So he delivers his noble country to the Emperor,
So he mingles it with tyrants, murders, horror,
So he submerges it in this horrible and somber triumph,
So in this bed of opprobrium he lays down this virgin.1
Hugo then calls on the memory of American patriots:
Shuddering Kosciusko wakes up Spartacus;
And Madison stands up and Jefferson rises;
Jackson raises his two hands before this hideous dream;
Dishonor! cries Adams; and Lincoln, astonished,
Bleeds, and it’s today that he is assassinated.2
Napoleon III declared war on Prussia on July 19, little dreaming that his armies would soon be routed by Prussia’s better-equipped and better-led forces. On September 4, two days after Napoleon’s disgraceful surrender at Sedan, revolutionary Parisians invaded the Legislative Assembly and forced the declaration of a new republic. The troops of the German commander Helmuth von Moltke cut Paris off from the rest of the country by September 19, beginning the stifling siege of Paris that is the central event in the books under review.
Hugo suffered through the siege, having returned from self-exile on September 5, and chronicled the events of that fall, winter, and spring in his epic poem L’Année terrible. General Louis Jules Trochu was the president of the provisional government of national defense, although Léon Gambetta, based in Tours, was its most energetic leader. On January 5, 1871, the Germans began to bombard the capital, which was already mired in famine; because the invaders were also winning the war in the provinces, the Parisian leaders had to sign a humiliating armistice on January 28.
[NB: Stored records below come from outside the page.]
KBase model GCF_000145035.1: Terpenoid backbone biosynthesis
Organism: Butyrivibrio proteoclasticus B316
12 reactions and 10 genes.
The model file names no subsystems; reactions are grouped by the subsystem or pathway that their identifiers have in BiGG, VMH, KEGG or MetaCyc.

1. dimethyallyl diphosphate:NADP+ oxidoreductase, EC 1.17.1.2
   NADPH + H+ + 1-Hydroxy-2-methyl-2-butenyl 4-diphosphate → H2O + NADP + DMAPP  (cytosol)
   Genes: BPR_RS10320 and BPR_RS10315

2. Dimethylallyl-diphosphate:isopentenyl-diphosphate, EC 2.5.1.1
   Isopentenyldiphosphate + DMAPP → PPi + H+ + Geranyldiphosphate  (cytosol)
   Genes: BPR_RS05045

3. Geranyl-diphosphate:isopentenyl-diphosphate geranyltrans-transferase, EC 2.5.1.10
   Isopentenyldiphosphate + Geranyldiphosphate → PPi + H+ + Farnesyldiphosphate  (cytosol)
   Genes: BPR_RS05045

4. trans,trans-Farnesyl-diphosphate:isopentenyl-diphosphate farnesyltranstransferase, EC 2.5.1.29
   Isopentenyldiphosphate + Farnesyldiphosphate → PPi + H+ + Geranylgeranyl diphosphate  (cytosol)
   Genes: BPR_RS05045 or BPR_RS05045 or BPR_RS10260

5. Undecaprenyl diphosphate synthase, EC 2.5.1.31
   8 Isopentenyldiphosphate + Farnesyldiphosphate ⇌ 8 PPi + 8 H+ + Bactoprenyl diphosphate  (cytosol)
   Genes: BPR_RS04905

6. 1-Deoxy-D-xylulose-5-phosphate isomeroreductase, EC 1.1.1.267
   NADP + 2-C-methyl-D-erythritol4-phosphate ⇌ NADPH + H+ + 1-deoxy-D-xylulose5-phosphate  (cytosol)
   Genes: BPR_RS04915

7. 1-hydroxy-2-methyl-2-(E)-butenyl 4-diphosphate reductase (dmpp), EC 1.17.1.2
   NADH + H+ + 1-Hydroxy-2-methyl-2-butenyl 4-diphosphate → H2O + NAD + DMAPP  (cytosol)
   Genes: BPR_RS10320 and BPR_RS10315

8. isopentenyl-diphosphate:NAD+ oxidoreductase, EC 1.17.1.2
   NADH + H+ + 1-Hydroxy-2-methyl-2-butenyl 4-diphosphate → H2O + NAD + Isopentenyldiphosphate  (cytosol)
   Genes: BPR_RS10320 and BPR_RS10315

9. CTP: 2-C-Methyl-D-erythritol 4-phosphate cytidylyltransferase, EC 2.7.7.60
   CTP + 2-C-methyl-D-erythritol4-phosphate ⇌ PPi + 4--cytidine5-diphospho-2-C-methyl-D-erythritol  (cytosol)
   Genes: BPR_RS12760 and BPR_RS02910

10. ATP:4-(Cytidine 5'-diphospho)-2-C-methyl-D-erythritol 2-phosphotransferase, EC 2.7.1.148
   ATP + 4--cytidine5-diphospho-2-C-methyl-D-erythritol ⇌ ADP + H+ + 2-phospho-4--cytidine5-diphospho-2-C-methyl-D-erythritol  (cytosol)
   Genes: BPR_RS14130

11. 2-Phospho-4-(cytidine 5'-diphospho)-2-C-methyl-D-erythritol CMP-lyase (cyclizing), EC 4.6.1.12
   2-phospho-4--cytidine5-diphospho-2-C-methyl-D-erythritol ⇌ CMP + 2-C-methyl-D-erythritol2-4-cyclodiphosphate  (cytosol)
   Genes: BPR_RS09270 and BPR_RS12760

12. isopentenyl-diphosphate:NAD(P)+ oxidoreductase, EC 1.17.1.2
   NADPH + H+ + 1-Hydroxy-2-methyl-2-butenyl 4-diphosphate → H2O + NADP + Isopentenyldiphosphate  (cytosol)
   Genes: BPR_RS10320 and BPR_RS10315

Genes: BPR_RS10320, BPR_RS10315, BPR_RS05045, BPR_RS10260, BPR_RS04915, BPR_RS09270, BPR_RS12760, BPR_RS14130, BPR_RS02910, BPR_RS04905
One subsystem of Lactobacillus plantarum subsp. plantarum strain SRCM100434 (Tjmoutinho/Lactobacillus), a genome-scale metabolic model of Lactiplantibacillus plantarum subsp. plantarum: 7 reactions and 6 genes.
The model file names no subsystems; reactions are grouped by the subsystem or pathway that their identifiers have in BiGG, VMH, KEGG or MetaCyc.

reaction | equation | compartment | EC | gene rule | PMID
rxn04723 | H2O + NAD + 3-Methylsalicylaldehyde <-> NADH + 2 H+ + 3-Methylsalicylate | cytosol | 1.2.1.- | 337330_._19_._peg_._890 | -
(2-naphthyl)methanol:NAD+ oxidoreductase | NAD + (2-Naphthyl)methanol <-> NADH + H+ + 2-Naphthaldehyde | cytosol | 1.1.1.1 | 337330_._19_._peg_._1644 or 337330_._19_._peg_._23 or 337330_._19_._peg_._2754 or 337330_._19_._peg_._499 or 337330_._19_._peg_._641 | -
rxn04737 | H2O + NAD + 2-Naphthaldehyde <-> NADH + 2 H+ + 2-Naphthoic acid | cytosol | 1.2.1.- | 337330_._19_._peg_._890 | -
salicylaldehyde:NAD+ oxidoreductase | H2O + NAD + Salicylaldehyde <-> NADH + 2 H+ + SALC | cytosol | 1.2.1.-, 1.2.1.65 | 337330_._19_._peg_._890 | -
1-hydroxymethylnaphthalene:NAD+ oxidoreductase | NAD + 1-Naphthalenemethanol <-> NADH + H+ + 1-Naphthaldehyde | cytosol | 1.1.1.1 | 337330_._19_._peg_._1644 or 337330_._19_._peg_._23 or 337330_._19_._peg_._2754 or 337330_._19_._peg_._499 or 337330_._19_._peg_._641 | -
rxn04727 | H2O + NAD + 1-Naphthaldehyde <-> NADH + 2 H+ + 1-Naphthoic acid | cytosol | 1.2.1.- | 337330_._19_._peg_._890 | -
rxn04744 | H2O + NAD + 4-Hydroxymethylsalicylaldehyde <-> NADH + 2 H+ + 4-Hydroxymethylsalicylate | cytosol | 1.2.1.- | 337330_._19_._peg_._890 | -

Subsystem: Naphthalene degradation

Ardent republicans and socialists, wanting a more aggressive defense of the capital, had failed to dislodge the provisional government in two abortive rebellions in October and mid-January. In the new legislative elections on February 8, 1871, they were badly outvoted by conservatives who, ever fearful of the radicals, elected Adolphe Thiers head of the government. Thiers negotiated a peace treaty with Bismarck on February 28 which ceded Alsace and part of Lorraine to the new German Empire that had been declared at Versailles on January 18. Radical Parisians, including many National Guard troops, humiliated by the treaty and disenfranchised by the reactionary government, resisted Thiers’s troops. They declared the Paris Commune on March 28 and set up their own government by committees, still hopeful that some of the successes of 1789, 1830, and 1848 could be repeated.
At first the Commune’s main committees included an entire spectrum of the left-of-center, from moderate republicans to adherents of the First International. While the Germans looked on, the members of the Commune held out for some weeks against Thiers’s government, now established at Versailles, and adopted measures that would favor the power of municipalities (hence “Commune”) over a central government; they also called for the separation of Church and State, numerous egalitarian measures, and the substitution of the National Guard for the standing army.
By early April the troops of the Versailles government were in Paris, fighting Communards who were increasingly radicalized and desperate. Fires, some deliberately set, consumed the Tuileries, the Hôtel de Ville, and hundreds of other, less notable buildings. The Communards’ Union of Women was organized to aid in the defense of Paris and its members sometimes took charge of the barricades. The Communards took hostages and executed dozens of them.
Thiers’s troops finally defeated the Communards in the Bloody Week of May 21–28; resisters and presumed sympathizers were summarily executed as part of Thiers’s deliberate campaign of terror to put an end forever to Parisian working-class rebellion. Hugo was horrified at the slaughter, in which probably more than 20,000 were killed.3 He blamed both the Communard leaders and the Thiers government, yet defended the abstract ideals of the Commune.
The outcome of the war and the end of the Commune meant a double defeat for the left; the wound was so deep that some leftists still hold ceremonies at the Wall of the Communards in the Père Lachaise cemetery. Conservatives were deeply shaken by the Commune and elected a government so reactionary that monarchists had a major, if finally unrequited, part in the “Republic of Dukes,” which lasted until a more liberal regime took over in 1879. (Catholic subscriptions paid for the building of Sacré-Coeur to expiate the alleged crimes of the secular Commune.)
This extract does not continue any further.